◆ WORK INSTRUCTIONS
Print nothing but the lines below starting at the line that holds "- Ofd1 (OFD1, centriole" and ending at the line that holds "Gsta2 Lig1 Slc5a6", including both, each exactly as written.

[Records from a collection]

____________________

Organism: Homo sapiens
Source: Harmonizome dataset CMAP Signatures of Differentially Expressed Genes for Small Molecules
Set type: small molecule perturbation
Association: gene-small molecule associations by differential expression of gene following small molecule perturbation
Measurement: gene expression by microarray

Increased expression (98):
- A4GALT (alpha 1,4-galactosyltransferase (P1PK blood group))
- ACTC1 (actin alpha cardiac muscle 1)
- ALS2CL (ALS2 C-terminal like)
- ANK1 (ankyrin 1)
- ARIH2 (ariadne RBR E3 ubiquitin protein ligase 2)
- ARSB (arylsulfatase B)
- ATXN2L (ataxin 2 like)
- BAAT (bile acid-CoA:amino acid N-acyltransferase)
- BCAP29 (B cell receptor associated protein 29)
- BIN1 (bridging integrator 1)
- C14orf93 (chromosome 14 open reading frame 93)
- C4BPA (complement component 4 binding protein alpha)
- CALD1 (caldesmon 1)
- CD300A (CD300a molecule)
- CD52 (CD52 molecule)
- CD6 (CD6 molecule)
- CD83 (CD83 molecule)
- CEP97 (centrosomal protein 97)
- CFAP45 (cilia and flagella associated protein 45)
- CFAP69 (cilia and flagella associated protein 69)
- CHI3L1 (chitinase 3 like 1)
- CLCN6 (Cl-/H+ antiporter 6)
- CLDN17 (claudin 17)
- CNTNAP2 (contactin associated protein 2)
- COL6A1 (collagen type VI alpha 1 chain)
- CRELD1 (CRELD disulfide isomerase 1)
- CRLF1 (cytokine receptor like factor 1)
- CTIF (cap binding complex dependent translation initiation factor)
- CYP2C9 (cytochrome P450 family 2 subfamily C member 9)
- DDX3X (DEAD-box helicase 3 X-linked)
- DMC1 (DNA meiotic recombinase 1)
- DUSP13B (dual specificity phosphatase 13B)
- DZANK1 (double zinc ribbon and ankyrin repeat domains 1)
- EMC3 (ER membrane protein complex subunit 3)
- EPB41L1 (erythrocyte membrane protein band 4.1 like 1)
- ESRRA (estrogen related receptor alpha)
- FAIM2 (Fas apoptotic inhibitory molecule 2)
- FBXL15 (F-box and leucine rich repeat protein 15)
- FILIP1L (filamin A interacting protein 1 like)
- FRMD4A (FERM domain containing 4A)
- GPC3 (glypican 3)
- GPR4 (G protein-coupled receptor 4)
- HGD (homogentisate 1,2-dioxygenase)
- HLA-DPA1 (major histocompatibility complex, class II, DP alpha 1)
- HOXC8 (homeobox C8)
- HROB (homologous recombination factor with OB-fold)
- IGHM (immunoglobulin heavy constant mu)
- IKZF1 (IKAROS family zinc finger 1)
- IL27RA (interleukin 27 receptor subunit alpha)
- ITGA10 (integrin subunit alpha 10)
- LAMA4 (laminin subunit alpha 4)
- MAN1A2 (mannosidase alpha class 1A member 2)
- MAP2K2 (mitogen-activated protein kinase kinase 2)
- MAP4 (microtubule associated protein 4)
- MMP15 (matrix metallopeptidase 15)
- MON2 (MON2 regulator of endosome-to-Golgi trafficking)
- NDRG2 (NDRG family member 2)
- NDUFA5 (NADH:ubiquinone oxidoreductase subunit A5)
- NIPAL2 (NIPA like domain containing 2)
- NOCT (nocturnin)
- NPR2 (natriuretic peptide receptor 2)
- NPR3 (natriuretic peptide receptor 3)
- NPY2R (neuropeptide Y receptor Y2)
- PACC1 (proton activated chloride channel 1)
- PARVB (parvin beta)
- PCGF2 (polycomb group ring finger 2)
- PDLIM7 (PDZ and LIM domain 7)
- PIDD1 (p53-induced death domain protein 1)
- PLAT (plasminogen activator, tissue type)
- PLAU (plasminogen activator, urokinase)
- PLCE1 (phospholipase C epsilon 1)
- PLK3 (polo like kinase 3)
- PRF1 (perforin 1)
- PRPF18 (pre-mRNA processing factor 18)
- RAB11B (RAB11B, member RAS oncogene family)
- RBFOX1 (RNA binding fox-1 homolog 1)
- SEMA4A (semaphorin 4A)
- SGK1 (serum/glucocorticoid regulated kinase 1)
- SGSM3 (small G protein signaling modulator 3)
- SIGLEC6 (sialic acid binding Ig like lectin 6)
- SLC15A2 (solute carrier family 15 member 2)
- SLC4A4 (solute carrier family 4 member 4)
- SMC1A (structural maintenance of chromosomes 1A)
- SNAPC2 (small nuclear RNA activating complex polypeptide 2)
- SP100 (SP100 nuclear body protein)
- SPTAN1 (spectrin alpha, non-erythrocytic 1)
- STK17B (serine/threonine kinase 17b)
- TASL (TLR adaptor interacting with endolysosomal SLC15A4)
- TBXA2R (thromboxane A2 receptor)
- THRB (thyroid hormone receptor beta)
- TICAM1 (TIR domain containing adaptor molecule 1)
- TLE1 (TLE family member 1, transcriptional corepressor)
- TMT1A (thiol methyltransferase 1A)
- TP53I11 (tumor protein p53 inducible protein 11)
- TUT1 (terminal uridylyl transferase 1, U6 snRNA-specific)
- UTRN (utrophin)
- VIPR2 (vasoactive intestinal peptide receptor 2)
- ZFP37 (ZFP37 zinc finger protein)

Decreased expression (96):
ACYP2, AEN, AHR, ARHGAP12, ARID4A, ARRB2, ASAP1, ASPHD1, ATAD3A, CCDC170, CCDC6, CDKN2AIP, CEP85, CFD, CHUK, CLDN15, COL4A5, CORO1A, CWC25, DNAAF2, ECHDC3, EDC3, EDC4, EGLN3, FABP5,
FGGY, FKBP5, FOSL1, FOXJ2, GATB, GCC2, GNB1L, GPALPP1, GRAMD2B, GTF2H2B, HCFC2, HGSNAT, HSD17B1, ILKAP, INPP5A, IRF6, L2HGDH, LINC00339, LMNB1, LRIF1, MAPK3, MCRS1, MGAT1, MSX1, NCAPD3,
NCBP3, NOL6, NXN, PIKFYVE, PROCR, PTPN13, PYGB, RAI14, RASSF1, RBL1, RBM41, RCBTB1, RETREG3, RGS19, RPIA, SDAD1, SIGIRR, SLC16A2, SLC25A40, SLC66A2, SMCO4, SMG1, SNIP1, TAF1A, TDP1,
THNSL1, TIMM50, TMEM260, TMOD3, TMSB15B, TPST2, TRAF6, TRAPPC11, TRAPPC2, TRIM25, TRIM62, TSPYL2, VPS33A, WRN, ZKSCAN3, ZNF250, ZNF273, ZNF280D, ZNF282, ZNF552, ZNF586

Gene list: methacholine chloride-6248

____________________

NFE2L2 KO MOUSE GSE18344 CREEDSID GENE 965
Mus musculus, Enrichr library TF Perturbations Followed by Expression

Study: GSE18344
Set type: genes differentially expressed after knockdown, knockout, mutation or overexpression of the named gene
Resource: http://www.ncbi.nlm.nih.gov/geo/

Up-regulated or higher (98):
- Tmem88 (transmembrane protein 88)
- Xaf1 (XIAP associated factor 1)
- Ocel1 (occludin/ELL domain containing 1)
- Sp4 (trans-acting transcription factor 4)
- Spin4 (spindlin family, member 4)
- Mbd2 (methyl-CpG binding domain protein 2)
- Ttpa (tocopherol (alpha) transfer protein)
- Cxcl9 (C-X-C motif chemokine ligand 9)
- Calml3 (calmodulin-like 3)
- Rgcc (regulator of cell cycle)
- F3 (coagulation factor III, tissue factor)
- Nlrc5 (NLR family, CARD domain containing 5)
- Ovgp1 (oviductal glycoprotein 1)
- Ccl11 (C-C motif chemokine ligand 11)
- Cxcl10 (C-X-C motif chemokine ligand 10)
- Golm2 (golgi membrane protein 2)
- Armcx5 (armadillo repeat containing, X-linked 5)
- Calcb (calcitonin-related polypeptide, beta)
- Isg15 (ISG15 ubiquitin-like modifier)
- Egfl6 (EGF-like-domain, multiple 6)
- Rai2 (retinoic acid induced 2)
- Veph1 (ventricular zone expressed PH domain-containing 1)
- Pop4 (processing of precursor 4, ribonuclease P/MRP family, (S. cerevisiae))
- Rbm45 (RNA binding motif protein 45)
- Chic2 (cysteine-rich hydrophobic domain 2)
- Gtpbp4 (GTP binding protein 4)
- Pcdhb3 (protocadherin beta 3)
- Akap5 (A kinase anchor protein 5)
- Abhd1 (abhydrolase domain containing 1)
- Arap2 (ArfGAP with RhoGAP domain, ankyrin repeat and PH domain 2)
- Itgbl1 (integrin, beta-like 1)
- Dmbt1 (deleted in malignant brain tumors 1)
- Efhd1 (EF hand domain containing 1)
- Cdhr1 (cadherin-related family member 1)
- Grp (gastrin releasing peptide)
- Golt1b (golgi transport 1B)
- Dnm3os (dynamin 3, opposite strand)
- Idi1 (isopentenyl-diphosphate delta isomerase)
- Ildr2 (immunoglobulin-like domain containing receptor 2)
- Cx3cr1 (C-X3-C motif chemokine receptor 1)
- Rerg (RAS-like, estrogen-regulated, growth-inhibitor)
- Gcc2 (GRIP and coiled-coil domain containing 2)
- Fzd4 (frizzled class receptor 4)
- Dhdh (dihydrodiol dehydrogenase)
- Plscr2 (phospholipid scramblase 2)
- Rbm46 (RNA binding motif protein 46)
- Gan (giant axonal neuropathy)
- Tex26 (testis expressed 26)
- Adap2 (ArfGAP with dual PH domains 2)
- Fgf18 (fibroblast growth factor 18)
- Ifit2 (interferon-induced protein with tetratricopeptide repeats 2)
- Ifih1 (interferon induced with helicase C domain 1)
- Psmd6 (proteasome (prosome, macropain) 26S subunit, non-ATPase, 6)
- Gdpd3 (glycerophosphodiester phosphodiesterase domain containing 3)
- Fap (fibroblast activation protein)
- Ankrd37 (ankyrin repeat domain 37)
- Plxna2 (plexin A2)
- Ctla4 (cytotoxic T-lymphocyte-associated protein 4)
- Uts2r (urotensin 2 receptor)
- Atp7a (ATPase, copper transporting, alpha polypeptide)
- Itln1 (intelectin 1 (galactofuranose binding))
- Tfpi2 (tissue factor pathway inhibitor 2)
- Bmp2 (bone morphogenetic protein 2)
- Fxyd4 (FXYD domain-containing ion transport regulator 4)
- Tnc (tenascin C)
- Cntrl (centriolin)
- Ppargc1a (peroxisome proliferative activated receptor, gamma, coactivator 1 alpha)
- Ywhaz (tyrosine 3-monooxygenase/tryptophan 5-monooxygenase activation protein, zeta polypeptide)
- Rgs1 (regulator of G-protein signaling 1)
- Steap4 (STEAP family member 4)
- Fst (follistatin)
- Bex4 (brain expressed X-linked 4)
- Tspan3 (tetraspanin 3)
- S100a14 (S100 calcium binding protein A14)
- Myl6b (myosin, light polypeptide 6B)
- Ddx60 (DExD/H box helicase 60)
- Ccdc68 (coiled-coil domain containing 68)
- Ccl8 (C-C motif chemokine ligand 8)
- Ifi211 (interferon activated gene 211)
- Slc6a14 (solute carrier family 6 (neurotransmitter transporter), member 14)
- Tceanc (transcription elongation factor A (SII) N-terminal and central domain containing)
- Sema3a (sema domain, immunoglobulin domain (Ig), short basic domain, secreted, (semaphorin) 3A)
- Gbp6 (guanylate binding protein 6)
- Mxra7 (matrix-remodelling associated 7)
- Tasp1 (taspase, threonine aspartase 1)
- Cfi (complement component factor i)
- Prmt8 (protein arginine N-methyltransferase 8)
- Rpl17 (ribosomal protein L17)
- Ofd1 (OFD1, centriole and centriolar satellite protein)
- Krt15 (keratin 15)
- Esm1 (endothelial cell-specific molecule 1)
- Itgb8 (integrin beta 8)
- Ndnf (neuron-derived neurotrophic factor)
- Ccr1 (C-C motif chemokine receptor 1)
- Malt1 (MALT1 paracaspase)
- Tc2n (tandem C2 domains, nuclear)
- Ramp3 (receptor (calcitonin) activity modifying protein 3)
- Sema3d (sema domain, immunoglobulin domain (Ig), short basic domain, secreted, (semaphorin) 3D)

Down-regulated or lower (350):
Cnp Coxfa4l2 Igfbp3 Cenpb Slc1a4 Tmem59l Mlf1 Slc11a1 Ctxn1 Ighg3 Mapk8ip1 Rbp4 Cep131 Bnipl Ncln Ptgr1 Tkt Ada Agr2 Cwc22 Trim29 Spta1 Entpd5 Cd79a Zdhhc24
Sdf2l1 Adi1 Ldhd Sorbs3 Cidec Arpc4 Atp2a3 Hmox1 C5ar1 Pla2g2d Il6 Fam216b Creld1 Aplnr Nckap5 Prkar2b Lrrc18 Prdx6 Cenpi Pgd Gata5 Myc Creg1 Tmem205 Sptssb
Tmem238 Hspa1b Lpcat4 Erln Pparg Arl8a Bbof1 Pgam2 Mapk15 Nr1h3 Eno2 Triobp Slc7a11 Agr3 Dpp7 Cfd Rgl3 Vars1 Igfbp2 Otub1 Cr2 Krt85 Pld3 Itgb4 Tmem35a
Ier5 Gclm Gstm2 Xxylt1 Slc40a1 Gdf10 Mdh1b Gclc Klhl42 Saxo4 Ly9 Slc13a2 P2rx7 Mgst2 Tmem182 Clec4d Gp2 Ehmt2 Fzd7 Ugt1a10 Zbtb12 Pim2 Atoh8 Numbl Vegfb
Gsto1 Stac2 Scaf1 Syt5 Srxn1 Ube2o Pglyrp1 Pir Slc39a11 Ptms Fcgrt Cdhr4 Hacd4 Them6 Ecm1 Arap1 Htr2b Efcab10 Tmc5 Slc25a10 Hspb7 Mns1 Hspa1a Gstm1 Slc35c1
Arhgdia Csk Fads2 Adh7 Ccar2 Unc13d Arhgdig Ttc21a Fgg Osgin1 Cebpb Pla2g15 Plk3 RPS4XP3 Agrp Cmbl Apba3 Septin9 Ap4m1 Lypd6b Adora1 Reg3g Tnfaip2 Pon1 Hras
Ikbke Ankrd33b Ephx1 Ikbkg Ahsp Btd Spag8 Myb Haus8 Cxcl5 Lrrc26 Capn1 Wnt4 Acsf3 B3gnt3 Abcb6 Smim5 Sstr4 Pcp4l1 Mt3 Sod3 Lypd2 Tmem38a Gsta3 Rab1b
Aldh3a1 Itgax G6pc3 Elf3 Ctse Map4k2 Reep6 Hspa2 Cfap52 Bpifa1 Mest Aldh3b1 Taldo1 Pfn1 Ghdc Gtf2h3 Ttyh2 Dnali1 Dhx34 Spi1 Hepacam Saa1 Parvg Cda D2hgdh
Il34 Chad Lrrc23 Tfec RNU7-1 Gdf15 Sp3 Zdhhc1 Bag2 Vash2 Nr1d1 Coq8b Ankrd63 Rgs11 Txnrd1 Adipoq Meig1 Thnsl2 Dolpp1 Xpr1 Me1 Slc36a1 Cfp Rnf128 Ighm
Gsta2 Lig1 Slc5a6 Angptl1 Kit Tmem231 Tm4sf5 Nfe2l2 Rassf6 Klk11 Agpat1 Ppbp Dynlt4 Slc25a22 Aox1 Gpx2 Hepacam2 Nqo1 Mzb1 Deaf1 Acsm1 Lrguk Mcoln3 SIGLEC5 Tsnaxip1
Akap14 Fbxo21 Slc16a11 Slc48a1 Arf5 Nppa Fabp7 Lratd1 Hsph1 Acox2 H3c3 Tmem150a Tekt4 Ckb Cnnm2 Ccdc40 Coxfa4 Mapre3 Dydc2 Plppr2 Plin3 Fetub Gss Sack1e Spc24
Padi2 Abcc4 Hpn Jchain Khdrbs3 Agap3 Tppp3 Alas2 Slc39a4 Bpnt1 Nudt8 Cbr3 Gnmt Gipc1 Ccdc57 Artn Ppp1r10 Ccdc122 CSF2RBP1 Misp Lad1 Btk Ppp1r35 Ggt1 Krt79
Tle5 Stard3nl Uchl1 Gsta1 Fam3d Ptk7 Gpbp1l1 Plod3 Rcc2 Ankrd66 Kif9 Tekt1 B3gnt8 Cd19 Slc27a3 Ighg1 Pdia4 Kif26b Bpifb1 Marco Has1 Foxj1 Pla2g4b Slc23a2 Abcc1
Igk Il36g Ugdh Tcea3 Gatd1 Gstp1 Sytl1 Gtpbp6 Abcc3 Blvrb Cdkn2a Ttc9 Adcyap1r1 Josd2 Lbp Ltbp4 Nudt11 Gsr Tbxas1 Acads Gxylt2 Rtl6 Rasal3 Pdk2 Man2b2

____________________

◆ RESULT FOR THIS EXERCISE
- Ofd1 (OFD1, centriole and centriolar satellite protein)
- Krt15 (keratin 15)
- Esm1 (endothelial cell-specific molecule 1)
- Itgb8 (integrin beta 8)
- Ndnf (neuron-derived neurotrophic factor)
- Ccr1 (C-C motif chemokine receptor 1)
- Malt1 (MALT1 paracaspase)
- Tc2n (tandem C2 domains, nuclear)
- Ramp3 (receptor (calcitonin) activity modifying protein 3)
- Sema3d (sema domain, immunoglobulin domain (Ig), short basic domain, secreted, (semaphorin) 3D)

Down-regulated or lower (350):
Cnp Coxfa4l2 Igfbp3 Cenpb Slc1a4 Tmem59l Mlf1 Slc11a1 Ctxn1 Ighg3 Mapk8ip1 Rbp4 Cep131 Bnipl Ncln Ptgr1 Tkt Ada Agr2 Cwc22 Trim29 Spta1 Entpd5 Cd79a Zdhhc24
Sdf2l1 Adi1 Ldhd Sorbs3 Cidec Arpc4 Atp2a3 Hmox1 C5ar1 Pla2g2d Il6 Fam216b Creld1 Aplnr Nckap5 Prkar2b Lrrc18 Prdx6 Cenpi Pgd Gata5 Myc Creg1 Tmem205 Sptssb
Tmem238 Hspa1b Lpcat4 Erln Pparg Arl8a Bbof1 Pgam2 Mapk15 Nr1h3 Eno2 Triobp Slc7a11 Agr3 Dpp7 Cfd Rgl3 Vars1 Igfbp2 Otub1 Cr2 Krt85 Pld3 Itgb4 Tmem35a
Ier5 Gclm Gstm2 Xxylt1 Slc40a1 Gdf10 Mdh1b Gclc Klhl42 Saxo4 Ly9 Slc13a2 P2rx7 Mgst2 Tmem182 Clec4d Gp2 Ehmt2 Fzd7 Ugt1a10 Zbtb12 Pim2 Atoh8 Numbl Vegfb
Gsto1 Stac2 Scaf1 Syt5 Srxn1 Ube2o Pglyrp1 Pir Slc39a11 Ptms Fcgrt Cdhr4 Hacd4 Them6 Ecm1 Arap1 Htr2b Efcab10 Tmc5 Slc25a10 Hspb7 Mns1 Hspa1a Gstm1 Slc35c1
Arhgdia Csk Fads2 Adh7 Ccar2 Unc13d Arhgdig Ttc21a Fgg Osgin1 Cebpb Pla2g15 Plk3 RPS4XP3 Agrp Cmbl Apba3 Septin9 Ap4m1 Lypd6b Adora1 Reg3g Tnfaip2 Pon1 Hras
Ikbke Ankrd33b Ephx1 Ikbkg Ahsp Btd Spag8 Myb Haus8 Cxcl5 Lrrc26 Capn1 Wnt4 Acsf3 B3gnt3 Abcb6 Smim5 Sstr4 Pcp4l1 Mt3 Sod3 Lypd2 Tmem38a Gsta3 Rab1b
Aldh3a1 Itgax G6pc3 Elf3 Ctse Map4k2 Reep6 Hspa2 Cfap52 Bpifa1 Mest Aldh3b1 Taldo1 Pfn1 Ghdc Gtf2h3 Ttyh2 Dnali1 Dhx34 Spi1 Hepacam Saa1 Parvg Cda D2hgdh
Il34 Chad Lrrc23 Tfec RNU7-1 Gdf15 Sp3 Zdhhc1 Bag2 Vash2 Nr1d1 Coq8b Ankrd63 Rgs11 Txnrd1 Adipoq Meig1 Thnsl2 Dolpp1 Xpr1 Me1 Slc36a1 Cfp Rnf128 Ighm
Gsta2 Lig1 Slc5a6 Angptl1 Kit Tmem231 Tm4sf5 Nfe2l2 Rassf6 Klk11 Agpat1 Ppbp Dynlt4 Slc25a22 Aox1 Gpx2 Hepacam2 Nqo1 Mzb1 Deaf1 Acsm1 Lrguk Mcoln3 SIGLEC5 Tsnaxip1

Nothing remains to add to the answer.